Caution Constant Readers! This post contains spoilers for Stephen King’s second published novel, ‘Salem’s Lot.

Since we're right in the time of ghouls, goblins, werewolves, and vampires, I wanted to revisit one of my favorite Stephen King novels—and recently released Max original film—‘Salem’s Lot. When I first read this book, it was striking how much the spread of vampirism resembled the spread of an infectious disease. My academic background is in mathematical epidemiology, so I thought it would be fun to model Jerusalem's Lot's turn.

From Stephen King to mathematical epidemiology

"They're breeding on one another. The vampires are creating vampires. It's a geometric progression. Two times two... ...times four, times eight."
-Ben Mears, 'Salem's Lot (1979 Mini Series).

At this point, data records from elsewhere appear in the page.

Organism: Homo sapiens
Source: Enrichr library Virus-Host PPI P-HIPSTer 2020
Set type: human proteins that interact, or are predicted to interact, with a virus or viral protein
Resource: http://phipster.org/

Genes (250):
ABL1, ABL2, ACVR1, ACVR1C, ACVRL1, AKT1, ALK, APP, ARAF, ATM, AXL, BARD1, BMX, BRAF, BRCA1, BTK, CAB39, CAB39L, CAMK1, CAMK2A, CAMK2B, CAMKV, CCNA1, CCNA2, CCNB1,
CCND1, CCND3, CCNE1, CCNG1, CCNI2, CCNP, CCNT1, CD8A, CDC42BPG, CDK1, CDK11A, CDK11B, CDK2, CDK4, CDK5, CDK5R1, CDK5R2, CDK6, CDK8, CDK9, CDKL1, CDKL3, CDKL5, CDKN2A, CHEK1,
CHUK, CSK, CSNK1A1, CSNK1D, CSNK1E, CSNK1G1, CSNK1G2, CSNK2A1, CSNK2A2, DAPK1, DAPK2, DAPK3, DCLK1, DDR2, DYRK1A, DYRK1B, EGFR, ELAVL1, EP300, EPHA1, EPHA10, EPHA2, EPHA3, EPHA6, EPHA7,
EPHA8, EPHB2, EPS15, ESR1, EZR, FER, FES, FGFR2, FGFR3, FGFR4, FN1, FRK, FYN, GIT2, GRB2, GRK1, GRK2, GRK5, GSK3A, GSK3B, GUCY2D, GUCY2F, HGS, HSP90AA1, IGF1R,
ILK, INSR, IRAK1, IRAK2, IRAK3, IRAK4, ITK, JAK1, JAK2, JAK3, KALRN, KDR, LATS1, LATS2, LMTK3, LRRK1, LYN, MAK, MAP2K4, MAP3K1, MAP3K13, MAP3K3, MAPK1, MAPK14, MAPK3,
MAPK4, MAPK6, MAPKAPK2, MARK2, MAST2, MAST3, MAST4, MATK, MELK, MINK1, MOS, MUSK, MYH9, NEK10, NEK3, NEK5, NFKB1, NFKB2, NIM1K, NOTCH1, NPM1, NTRK1, NUAK1, NUAK2, NUCLEOLIN,
OXSR1, PAICS, PAK1, PAK2, PASK, PDGFRB, PDPK1, PDPK2P, PFAS, PHKG2, PIM1, PIM2, PKM, PKN3, PLK1, PLK4, PLS3, PNCK, PPP1R12A, PRKAA1, PRKACA, PRKACB, PRKAR1B, PRKAR2A, PRKCA,
PRKCB, PRKCD, PRKCE, PRKCG, PRKCI, PRKY, PSKH1, PSMD4, PTK2, PTK2B, PTK7, PTPN1, RAD23B, RAF1, RB1, RBL1, RBL2, RET, RIPK2, ROCK2, ROS1, RPS6KA1, RPS6KC1, RPS6KL1, RYK,
SBK3, SCYL2, SFN, SIK2, SQSTM1, SRC, STAT1, STAT3, STK17A, STK25, STK3, STK32A, STK32B, STK32C, STK33, STK36, STK4, STK40, STRADA, STYK1, SUMO2, SYK, TARS1, TBCK, TEC,
TESK1, TESK2, TEX14, TGFBR1, TIE1, TNK2, TP53, TRIB1, TRIM28, TSSK2, TSSK4, TTBK1, TYK2, UBC, UBD, UIMC1, ULK1, VCAM1, VCP, YWHAB, YWHAE, YWHAG, YWHAH, YWHAQ, YWHAZ

Gene set: Monkeypox virus Zaire-96-I-16 Ser/Thr kinase (gene: C16L)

In 'Salem's Lot, vampirisim follows the classic vampire rules: vampire bites person, person dies, comes back as a vampire, then starts biting people themselves. There is no recovery. Once you're a vampire, you're a vampire until someone else kills you.

We assume the simplest form of this model, one in which there are no new people entering the population (through immigration or birth) and that nobody leaves (through death or emigration). While there is some migration in the story, for example, Ben Mears returning to the Lot at the beginning of the book, I would argue that it has negligible impact on the population dynamics of Jerusalem’s Lot over the course of the book.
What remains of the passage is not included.